## HOW TO COMPLETE THIS TASK
Counting only lines that contain the string "Homo", how many are there in the data? Say the number alone.

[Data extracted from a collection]
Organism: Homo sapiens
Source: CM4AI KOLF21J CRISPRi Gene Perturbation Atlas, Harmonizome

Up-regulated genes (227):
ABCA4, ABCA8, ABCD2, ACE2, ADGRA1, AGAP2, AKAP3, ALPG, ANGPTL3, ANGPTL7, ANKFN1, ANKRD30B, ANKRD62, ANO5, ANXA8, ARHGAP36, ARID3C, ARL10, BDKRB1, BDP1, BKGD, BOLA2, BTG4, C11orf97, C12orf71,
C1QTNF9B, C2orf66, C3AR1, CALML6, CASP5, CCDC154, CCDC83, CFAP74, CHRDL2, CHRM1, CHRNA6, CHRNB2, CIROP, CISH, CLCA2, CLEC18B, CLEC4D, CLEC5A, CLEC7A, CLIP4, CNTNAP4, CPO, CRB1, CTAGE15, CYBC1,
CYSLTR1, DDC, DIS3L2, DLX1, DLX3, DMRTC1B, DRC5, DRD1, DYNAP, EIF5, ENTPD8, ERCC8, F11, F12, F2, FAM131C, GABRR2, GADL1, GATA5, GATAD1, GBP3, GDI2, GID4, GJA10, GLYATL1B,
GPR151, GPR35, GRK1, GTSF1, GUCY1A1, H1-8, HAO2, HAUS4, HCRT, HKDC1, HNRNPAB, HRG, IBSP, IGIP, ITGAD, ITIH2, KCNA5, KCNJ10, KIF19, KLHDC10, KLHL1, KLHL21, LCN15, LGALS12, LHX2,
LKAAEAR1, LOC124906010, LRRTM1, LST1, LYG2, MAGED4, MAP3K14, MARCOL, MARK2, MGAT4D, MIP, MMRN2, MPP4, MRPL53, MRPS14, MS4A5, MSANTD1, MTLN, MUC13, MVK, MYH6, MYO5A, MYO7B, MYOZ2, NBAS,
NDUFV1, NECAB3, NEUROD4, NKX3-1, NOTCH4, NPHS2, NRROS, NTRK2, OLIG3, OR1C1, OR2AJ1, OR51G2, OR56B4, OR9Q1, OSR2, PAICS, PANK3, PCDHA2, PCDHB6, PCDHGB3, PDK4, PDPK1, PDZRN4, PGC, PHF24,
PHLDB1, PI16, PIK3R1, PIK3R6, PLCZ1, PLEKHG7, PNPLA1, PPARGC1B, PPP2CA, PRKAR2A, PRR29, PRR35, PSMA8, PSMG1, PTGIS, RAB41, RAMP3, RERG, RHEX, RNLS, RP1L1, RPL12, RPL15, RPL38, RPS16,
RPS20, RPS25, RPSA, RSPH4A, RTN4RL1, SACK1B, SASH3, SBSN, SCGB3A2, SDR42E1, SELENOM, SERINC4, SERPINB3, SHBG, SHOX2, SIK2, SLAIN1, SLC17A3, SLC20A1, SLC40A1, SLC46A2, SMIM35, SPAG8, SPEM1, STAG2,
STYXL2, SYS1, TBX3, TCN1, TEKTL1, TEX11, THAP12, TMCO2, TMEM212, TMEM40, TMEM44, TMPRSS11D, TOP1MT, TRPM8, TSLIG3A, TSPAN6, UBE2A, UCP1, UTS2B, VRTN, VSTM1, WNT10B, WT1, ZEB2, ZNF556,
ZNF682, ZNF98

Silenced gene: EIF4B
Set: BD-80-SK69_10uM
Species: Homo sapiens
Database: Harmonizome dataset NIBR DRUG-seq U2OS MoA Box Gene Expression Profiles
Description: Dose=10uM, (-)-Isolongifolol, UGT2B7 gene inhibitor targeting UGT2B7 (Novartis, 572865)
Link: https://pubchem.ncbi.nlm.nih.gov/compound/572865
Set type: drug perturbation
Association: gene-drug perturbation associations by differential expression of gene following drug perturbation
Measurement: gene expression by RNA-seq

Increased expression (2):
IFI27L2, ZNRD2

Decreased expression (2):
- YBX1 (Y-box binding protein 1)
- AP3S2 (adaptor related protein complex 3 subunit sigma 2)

## RESPONSE AREA
2